For the records below, print the lines from the line with "- docosahexaenoylcarnitine [cytosol]" through the line with "- (7Z,10Z,13Z,16Z,19Z)-docosapentaenoylcarnitine [cytosol]" exactly as written; include both end lines and exclude the rest.

-- EXERCISE MATERIALS follows --

One subsystem of blankName (saracardoso/Metabolic_Models), a genome-scale metabolic model of Homo sapiens: 455 reactions and 65 genes (part 1 of 3).

- ocosatetraenoylcarnitine [cytosol] <=> ocosatetraenoylcarnitine [mitochondria]. Transport into the Mitochondria (Carnitine), encoded by SLC25A20. MetaNetX MNXR95487.
- H2O + NAD+ + 2(S)-pristanal => 2 H+ + NADH + pristanic acid in the cytosol. Aldehyde Dehydrogenase (Pristanal, NAD), encoded by ALDH3A2. PMID 11591435, 8528251. MetaNetX MNXR95747.
- ATP + CoA + pristanic acid => AMP + PPi + Pristanoyl Coenzyme A in the cytosol. Fatty-Acid- Coenzyme A Ligase (EC 6.2.1.3), encoded by SLC27A2. PMID 11591435. MetaNetX MNXR99180.
- eicosanoylcarnitine [cytosol] <=> eicosanoylcarnitine [mitochondria]. Transport into the Mitochondria (Carnitine), encoded by SLC25A20. MetaNetX MNXR95916.
- L-palmitoylcarnitine [cytosol] <=> L-palmitoylcarnitine [mitochondria]. C160 Transport into the Mitochondria, encoded by SLC25A20. PMID 14598172. MetaNetX MNXR96385.
- palmitoleoyl-carnitine [cytosol] <=> palmitoleoyl-carnitine [mitochondria]. C161 Transport into the Mitochondria (EC 2.3.1.21), encoded by SLC25A20. MetaNetX MNXR96390.
- stearoylcarnitine [cytosol] <=> stearoylcarnitine [mitochondria]. C180 Transport into the Mitochondria, encoded by SLC25A20. PMID 14598172. MetaNetX MNXR96394.
- arachidonyl-carnitine [cytosol] <=> arachidonyl-carnitine [mitochondria]. Arachidonic Acid Transport into the Mitochondria, encoded by SLC25A20. PMID 14598172. MetaNetX MNXR96401.
- docosahexaenoylcarnitine [cytosol] <=> docosahexaenoylcarnitine [mitochondria]. C226 Transport into the Mitochondria, no gene assigned. PMID 14598172. MetaNetX MNXR96404.
- (7Z,10Z,13Z,16Z,19Z)-docosapentaenoylcarnitine [cytosol] <=> (7Z,10Z,13Z,16Z,19Z)-docosapentaenoylcarnitine [mitochondria]. Transport into the Mitochondria (Carnitine), encoded by SLC25A20. MetaNetX MNXR96772.
- (4Z,7Z,10Z,13Z,16Z)-docosapentaenoylcarnitine [cytosol] <=> (4Z,7Z,10Z,13Z,16Z)-docosapentaenoylcarnitine [mitochondria]. Transport into the Mitochondria (Carnitine) (EC 3.5.4.12), encoded by SLC25A20. MetaNetX MNXR97197.
- eicosatrienoylcarnitine [cytosol] <=> eicosatrienoylcarnitine [mitochondria]. Transport into the Mitochondria (Carnitine), encoded by SLC25A20. MetaNetX MNXR97503.
- 2,6-dimethylheptanoyl-carnitine [cytosol] <=> 2,6-dimethylheptanoyl-carnitine [mitochondria]. Transport of 2, 6 Dimethylheptanoyl Carnitine, Mitochondrial (EC 2.5.1.1), no gene assigned. MetaNetX MNXR97522.
- 4,8-dimethylnonanoylcarnitine [cytosol] => 4,8-dimethylnonanoylcarnitine [mitochondria]. 4, 8 Dimethylnonanoyl Carnitine Transport, Mitochondrial (EC 2.3.1.21), no gene assigned. PMID 9299016, 9819701. MetaNetX MNXR96433. Closed in the default model.
- (8Z,11Z,14Z,17Z)-eicosatetraenoylcarnitine [cytosol] <=> (8Z,11Z,14Z,17Z)-eicosatetraenoylcarnitine [mitochondria]. Transport of 8Z,11Z,14Z,17Z-Eicosatetraenoylcarnitine, Mitochondrial, encoded by SLC25A20. MetaNetX MNXR97911.
- ATP + CoA + elaidate <=> (2E)-octadecenoyl-CoA + AMP + PPi in the cytosol. Fatty-Acid- Coenzyme A Ligase (EC 6.2.1.3), encoded by ACSL1. PMID 15292367. MetaNetX MNXR99171.
- (2E)-octadecenoyl-CoA + L-carnitine => (9E)-octadecenoylcarnitine + CoA in the cytosol. Carnitine O-Palmitoyltransferase (EC 2.3.1.21), encoded by CPT1A or CPT1C or CPT1B. MetaNetX MNXR97913. Closed in the default model.
- (9E)-octadecenoylcarnitine [cytosol] <=> (9E)-octadecenoylcarnitine [mitochondria]. Transport of (9E)-Octadecenoylcarnitine, Mitochondrial (EC 2.3.1.21), encoded by SLC25A20. MetaNetX MNXR97914.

-- EXERCISE MATERIALS concluded --

### YOUR RESPONSE
- docosahexaenoylcarnitine [cytosol] <=> docosahexaenoylcarnitine [mitochondria]. C226 Transport into the Mitochondria, no gene assigned. PMID 14598172. MetaNetX MNXR96404.
- (7Z,10Z,13Z,16Z,19Z)-docosapentaenoylcarnitine [cytosol] <=> (7Z,10Z,13Z,16Z,19Z)-docosapentaenoylcarnitine [mitochondria]. Transport into the Mitochondria (Carnitine), encoded by SLC25A20. MetaNetX MNXR96772.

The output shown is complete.